If we issue shares of preferred stock under this prospectus, the shares will be fully paid and
non-assessable.
The issuance of preferred stock could adversely affect the voting power of holders of common stock and
reduce the likelihood that common stockholders will receive dividend payments and payments upon liquidation. The issuance could have the effect of decreasing the market price of the common stock. The issuance of preferred stock also could have the
effect of delaying, deterring or preventing a change in control of us.
Registration Rights
We are party to an amended and restated investors rights agreement that provides that holders of our common stock, including certain holders of 5% of our
capital stock and entities affiliated with certain of our directors, have certain registration rights, as set forth below. The registration of shares of our common stock pursuant to the exercise of registration rights described below would enable
the holders to sell these shares without restriction under the Securities Act when the applicable registration statement is declared effective. We will pay the registration expenses, other than the underwriting discount, of the shares registered
pursuant to the demand, piggyback and Form
S-3
registrations described below.
Generally, in an underwritten
offering, the managing underwriter, if any, has the right, subject to specified conditions, to limit the number of shares such holders may include. The demand, piggyback and Form
S-3
registration rights
described below will expire upon the earlier of April 20, 2020, which is five years following the completion of our initial public offering, or when all investors, considered with their affiliates, can sell all of their shares in a
90-day
period under Rule 144.
Demand Registration Rights
Upon the written request of certain of the holders of the registrable securities then outstanding that we file a registration statement under the Securities
Act covering the registration of registrable securities having an aggregate offering price to the public of not less than $5.0 million, we will be required to use our best efforts to register all or a portion of their registrable securities
that holders may request to be registered. We are not required to effect such registrations on more than two occasions.

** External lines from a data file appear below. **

Purine metabolism in an organism or community that the file does not name
Subsystem of SRR9220596.asm1 (Gibbons-Lab/2021_microbiome_course_data), a genome-scale metabolic model of an organism or community that the file does not name. It holds 12 reactions and 11 genes.
The model file names no subsystems; reactions are grouped by the subsystem or pathway that their identifiers have in BiGG, VMH, KEGG or MetaCyc.

1. DGTP:pyruvate 2-O-phosphotransferase, cytosol, EC 2.7.1.40
   DGDP + H+ + Phosphoenolpyruvate → DGTP + Pyruvate  (cytosol)
   Genes: k141_0_114 or k141_90_63

2. Allantoin transport in via proton symport
   Allantoin [extracellular space] + H+ [extracellular space] → Allantoin [cytosol] + H+ [cytosol]
   Genes: k141_227_29

3. ANTDR
   ATP + Reduced FMN → DATP + FMN C17H19N4O9P + H2O  (cytosol)
   Genes: k141_337_30

4. ATAH_1
   Allantoate + H2O ⇌ (-)-Ureidoglycolate + Urea  (cytosol)
   Genes: k141_337_77

5. Deoxyguanosine kinase, EC 2.7.1.113, 2.7.1.145, 2.7.1.74
   ATP + Deoxyguanosine → ADP + DGMP + H+  (cytosol)
   Genes: k141_6_112

6. GDPDPKE
   ATP + GTP + 6 H+ → AMP + PppGpp  (cytosol)
   Genes: k141_6_110

7. GDTPR
   H2O + PppGpp → 8 H+ + Phosphate + Guanosine 3',5'-bis(diphosphate)  (cytosol)
   Genes: k141_236_87

8. PPGPPDPE
   H2O + PppGpp → GTP + 7 H+ + Diphosphate  (cytosol)
   Genes: k141_6_110

9. Ribosylpyrimidine nucleosidase, EC 3.2.2.1, 3.2.2.8
   Guanosine + H2O → Guanine + D-Ribose  (cytosol)
   Genes: k141_130_85 or k141_90_383

10. Nucleoside diphosphate kinase  ATPIDP, EC 2.7.4.6
   ATP + IDP ⇌ ADP + ITP  (cytosol)
   Genes: k141_236_70

11. RNTR2_2
   Reduced FMN + GTP → DGTP + FMN C17H19N4O9P + H2O  (cytosol)
   Genes: k141_337_30

12. DATP:pyruvate O2-phosphotransferase Purine metabolism EC:2.7.1.40
   DADP + H+ + Phosphoenolpyruvate → DATP + Pyruvate  (cytosol)
   Genes: k141_0_114
Amino Acid Metabolism in an organism or community that the file does not name
Subsystem of iTri101 (Robaina/cgem_galapagos), a genome-scale metabolic model of an organism or community that the file does not name. It holds 25 reactions and 23 genes.

- NAD+ + 3-Isopropylmalate => NADH + H+ + 2-isopropyl-3-oxosuccinate in the cytosol. 3-Isopropylmalate:NAD+ oxidoreductase (EC 1.1.1.85), encoded by Tery_4403.
- H+ + 2-isopropyl-3-oxosuccinate => CO2 + 4-methyl-2-oxopentanoate in the cytosol. 2-Oxo-4-methyl-3-carboxypentanoate decarboxylation (EC 1.1.1.85), encoded by Tery_4403.
- H2O + asp_arg2 => 2 L-Asp-4-L-Arg in the cytosol. Cyanophycinase (EC 3.4.15.6), encoded by Tery_1964.
- ATP + L-Aspartate + L-Asp-4-L-Arg => ADP + H+ + Inorganic Phosphate + L-Arg-L-Asp-L-Asp in the cytosol. Cyanophycinase: Arginine Adding (EC 3.4.15.6), encoded by Tery_1964.
- ATP + L-Arginine + L-Arg-L-Asp-L-Asp => ADP + H+ + Inorganic Phosphate + cyanophycin_dimer in the cytosol. Cyanophycinase: Aspartate Adding (EC 3.4.15.6), encoded by Tery_1964.
- H2O + Chitobiose => 2 N-Acetyl-D-glucosamine in the cytosol. Hexosaminidase (EC 3.2.1.52), encoded by Tery_3725.
- ATP + L-Aspartate + L-Arginine => ADP + Inorganic Phosphate + L-Asp-4-L-Arg in the cytosol. Cyanophycinase: Initiation (EC 3.4.15.6), encoded by Tery_1964.
- H2O + formylmethionine => L-Methionine + Formate in the cytosol. formylmethionine deformylase (EC 3.5.1.88), encoded by (Tery_0808) and (Tery_5060).
- ATP + H2O + L-Methionine => Inorganic Phosphate + Inorganic Diphosphate + S-Adenosyl-L-methionine in the cytosol. ATP:L-methione S-adenosyltransferase (EC 2.5.1.6), encoded by Tery_4661.
- NAD+ + 3-Phosphoglycerate <=> NADH + H+ + 3-Phosphonooxypyruvate in the cytosol. 3-Phospho-D-glycerate:NAD+ 2-oxidoreductase (EC 1.1.1.95), encoded by Tery_4196.
- H+ + 2 Pyruvate => CO2 + ALCTT in the cytosol. 2-Acetolactate pyruvate-lyase (carboxylating) (EC 2.2.1.6), encoded by ((Tery_1850) and (Tery_1928)) or ((Tery_1850) and (Tery_2843)).
- H2O + N-Acetylornithine => Acetate + Ornithine in the cytosol. ornithine synthesis (EC 3.5.1.16), no gene assigned.
- NAD+ + 2 H2O + 1-Pyrroline-5-carboxylate => NADH + H+ + L-Glutamate in the cytosol. L-1-Pyrroline-5-carboxylate:NAD+ oxidoreductase (EC 1.5.5.2), encoded by Tery_3446.
- 2-Oxoglutarate + N-succinyl-L-2_6-diaminoheptanedioate <=> L-Glutamate + succinyl-e-keto-alpha-aminopimelate in the cytosol. succinyldiaminopimelate transaminase (EC 2.6.1.17), encoded by Tery_0944.
- H2O + N-Succinyl-L-glutamate <=> L-Glutamate + Succinate in the cytosol. N-succinyl-L-glutamate amidohydrolase (EC 3.5.1.96), encoded by Tery_3439.
- NADPH + H+ + Dihydrodipicolinate => NADP+ + H2O + tetrahydrodipicolinate in the cytosol. 2,3,4,5-Tetrahydrodipicolinate:NADP+ oxidoreductase (EC 1.17.1.8), encoded by Tery_3623.
- methylthioribose-1-phosphate <=> methylthioribulose-1-phosphate in the cytosol. 5-Methylthio-5-deoxy-D-ribose-1-phosphate ketol-isomerase (EC 5.3.1.23), encoded by Tery_2078.
- 5-10-Methylenetetrahydrofolate + H2O + 3-Methyl-2-oxobutanoate => Tetrahydrofolate + 2-Dehydropantoate in the cytosol. 5,10-Methylenetetrahydrofolate:3-methyl-2-oxobutanoate (EC 2.1.2.11), encoded by Tery_4423.
- NADPH + H+ + 2-Dehydropantoate => NADP+ + Pantoate in the cytosol. (R)-Pantoate:NADP+ 2-oxidoreductase (EC 1.1.1.169), encoded by Tery_2807.
- 4a-Hydroxytetrahydrobiopterin => H2O + Dihydrobiopterin in the cytosol. 4a-hydroxytetrahydrobiopterin hydro-lyase (EC 4.2.1.96), encoded by Tery_1232.
- NADPH + H+ + Dihydrobiopterin => NADP+ + Tetrahydrobiopterin in the cytosol. NADPH:6,7-dihydropteridine oxidoreductase (EC 1.5.1.34), encoded by Tery_0696.
- H2O + S-Adenosylhomocysteine => Homocysteine + Adenosine in the cytosol. S-Adenosyl-L-homocysteine hydrolase (EC 3.3.1.1), encoded by Tery_2623.
- H+ + L-Threonine_phosphate <=> CO2 + R-1-Aminopropan-2-yl_phosphate in the cytosol. L-threonine-O-3-phosphate carboxy-lyase (EC 4.1.1.81), encoded by Tery_1611.
- H2O + Diatomic oxygen + Aminoacetone => Ammonium + Hydrogen peroxide + Methylglyoxal in the cytosol. Aminoacetone:oxygen oxidoreductase(deaminating)(flavin-containing) (EC 1.4.3.4, 1.4.3.6, 1.4.3.21), encoded by (Tery_1366) and (Tery_1383).
- H2O + Diatomic oxygen + Tyramine => Ammonium + Hydrogen peroxide + 4-Hydroxyphenylacetaldehyde in the cytosol. Tyramine:oxygen oxidoreductase(deaminating)(flavin-containing) (EC 1.4.3.4, 1.4.3.6, 1.4.99.4, 1.4.3.21), encoded by Tery_1366.
Pathway: Sulfur relay system - Haloarcula sp. CBA1115
KEGG pathway hab04122
Organism: Haloarcula sp. CBA1115 (Prokaryotes > Archaea > Methanobacteriota > Haloarcula)
Class: Genetic Information Processing > Folding, sorting and degradation

Ubiquitin and ubiquitin-like proteins (Ubls) are signalling messengers that control many cellular functions, such as cell proliferation, apoptosis, and DNA repair. It is suggested that Ub-protein modification evolved from prokaryotic sulfurtransfer systems. Molybdenum cofactor (Moco) and thiamin are sulfur-containing cofactors whose biosynthesis includes a key sulfur transfer step that uses unique sulfur carrier proteins, MoaD and ThiS. Ubiquitin, MoaD, and ThiS are all structurally related proteins whose C-termini are activated through adenylation by homologous E1-like enzymes. s2T biosynthesis may share similar chemistry with Moco and thiamin synthesis. In Saccharomyces cerevisiae, Urm1 and Uba4 function as part of a ubl protein conjugation system, though they have sequence homology to bacterial sulfur-transfer enzymes and the ability to function in sulfur transfer.

Interactions and regulation (reference wiring, genes placed by orthology)
- Key: -> activation, -| inhibition, => induced expression, =| repressed expression, --- binding, -+- dissociation, ..> indirect effect, -/- lost interaction, ... state change.
- SG26_05260 [moaD]/SG26_11195 [moaD] -> SG26_16835 [MOCS2B]

Genes
- SG26_05575: thiosulfate sulfurtransferase [K01011; EC 2.8.1.1, 2.8.1.2]
- SG26_05580: thiosulfate sulfurtransferase [K01011; EC 2.8.1.1, 2.8.1.2]
- SG26_18275: SirA family protein [K04085; EC 2.8.1.-]
- SG26_17735: SirA family protein [K04085; EC 2.8.1.-]
- SG26_17755: hypothetical protein [K04085; EC 2.8.1.-]
- SG26_16835: bifunctional molybdopterin-guanine dinucleotide biosynthesis protein MobB/MoaE [K03635; EC 2.8.1.12]
- SG26_02050: radical SAM protein [K03639; EC 4.1.99.22]
- SG26_05260: molybdopterin converting factor [K03636]
- SG26_11195: small archaeal modifier protein 1 [K03636]
- SG26_16840: cyclic pyranopterin monophosphate synthase [K03637; EC 4.6.1.17]
- SG26_16845: molybdenum cofactor biosynthesis protein B [K03638; EC 2.7.7.75]
- SG26_17040: tRNA sulfurtransferase [K03151; EC 2.8.1.4]
- SG26_07305: small archaeal modifier protein 2 [K03154]
3. Protein biosynthesis
   → Protein biosynthesis  (cytosol)
   Genes: unknown gene and HMPREF9617_RS01750 and HMPREF9617_RS00795 and HMPREF9617_RS00765 and HMPREF9617_RS06630 and HMPREF9617_RS00735 and HMPREF9617_RS00625 and HMPREF9617_RS00530 and HMPREF9617_RS04360 and HMPREF9617_RS00635 and HMPREF9617_RS00755 and HMPREF9617_RS07400 and HMPREF9617_RS00640 and HMPREF9617_RS10420 and HMPREF9617_RS05235 and HMPREF9617_RS00775 and HMPREF9617_RS00745 and HMPREF9617_RS09015 and HMPREF9617_RS07450 and (HMPREF9617_RS00650 or HMPREF9617_RS10180) and HMPREF9617_RS11215 and HMPREF9617_RS10770 and HMPREF9617_RS10415 and HMPREF9617_RS00750 and (HMPREF9617_RS04210 or HMPREF9617_RS00725) and HMPREF9617_RS00720 and (HMPREF9617_RS04605 or HMPREF9617_RS04225) and HMPREF9617_RS00760 and unknown gene and HMPREF9617_RS00770 and HMPREF9617_RS00705 and HMPREF9617_RS10580 and HMPREF9617_RS00780 and HMPREF9617_RS06635 and HMPREF9617_RS00790 and (HMPREF9617_RS08475 or WP_002518698.1) and HMPREF9617_RS10165 and HMPREF9617_RS00785 and HMPREF9617_RS10425 and HMPREF9617_RS05025 and HMPREF9617_RS00645 and HMPREF9617_RS0111280 and HMPREF9617_RS08110 and (HMPREF9617_RS10640 or HMPREF9617_RS04205) and HMPREF9617_RS06380 and HMPREF9617_RS00525 and HMPREF9617_RS04320 and (HMPREF9617_RS04215 or HMPREF9617_RS04410) and HMPREF9617_RS00715 and HMPREF9617_RS00710 and HMPREF9617_RS02190 and HMPREF9617_RS00740 and unknown gene and HMPREF9617_RS00695 and unknown gene and HMPREF9617_RS10410 and HMPREF9617_RS11000 and HMPREF9617_RS04365 and HMPREF9617_RS07465 and HMPREF9617_RS05245 and HMPREF9617_RS06355 and HMPREF9617_RS07455 and HMPREF9617_RS05475 and HMPREF9617_RS00820 and HMPREF9617_RS02695 and HMPREF9617_RS00700 and HMPREF9617_RS04980 and HMPREF9617_RS04355 and HMPREF9617_RS05240 and HMPREF9617_RS04325 and HMPREF9617_RS10540 and (WP_002517988.1 or HMPREF9617_RS0111540) and HMPREF9617_RS00730 and HMPREF9617_RS04995 and HMPREF9617_RS08280 and unknown gene and (HMPREF9617_RS04220 or HMPREF9617_RS10740)

4. RNA transcription
   → RNA transcription  (cytosol)
   Genes: HMPREF9617_RS04350 and HMPREF9617_RS02000 and unknown gene and HMPREF9617_RS10565 and unknown gene and HMPREF9617_RS04345 and HMPREF9617_RS05710 and (WP_002520215.1 or HMPREF9617_RS10635) and unknown genes and HMPREF9617_RS10865 and HMPREF9617_RS12795 and HMPREF9617_RS00630

Boundary reactions, cytosol, leaves the system: 4-Hydroxy-benzyl alcohol; 5-deoxyribose; 5-Methylthio-D-ribose; S-Adenosyl-4-methylthio-2-oxobutanoate; Hydroquinone; Sodium; Biotin; 5-Deoxyadenosine; L-homocysteine; teichuronic acid (GlcA + GalNac, 45 repeating unit); [ThiS protein].

Boundary reactions, cytosol, both ways: 4,5-dihydroxy-2,3-pentanedione; Produced biomass; Peptidoglycan polymer (n-1 subunits); Sulfur; Thiocarboxy-[ThiS protein].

Piggyback Registration Rights
In the event that we propose to register any of our securities under the Securities Act in a future offering, either for our own account or for the
account of other security holders, the holders of registrable securities will be entitled to certain piggyback registration rights allowing them to include their shares in such registration, subject to certain marketing and other
limitations. As a result, whenever we propose to file a registration statement under the Securities Act, including a registration statement on Form
S-3
as discussed below, other than with respect to a demand
registration or a registration statement on Forms
S-4
or
S-8
or related to stock issued upon conversion of debt securities, the holders of these shares are entitled to
notice of the registration and have the right, subject to limitations that the underwriters may impose on the number of shares included in the registration, to include their shares in the registration.
In connection with the filing of the registration statement of which this prospectus forms a part, certain holders of shares of common stock were entitled to,
and the necessary percentage of holders waived, their rights to notice of such filing and to include their shares of registrable securities in the registration statement of which this prospectus forms a part.
Form
S-3
Registration Rights
The holders of registrable securities are entitled to certain Form
S-3
registration rights. Such request for
registration on Form
S-3
must cover securities the aggregate offering price of which, before payment of the underwriting discount, equals or exceeds $1.5 million.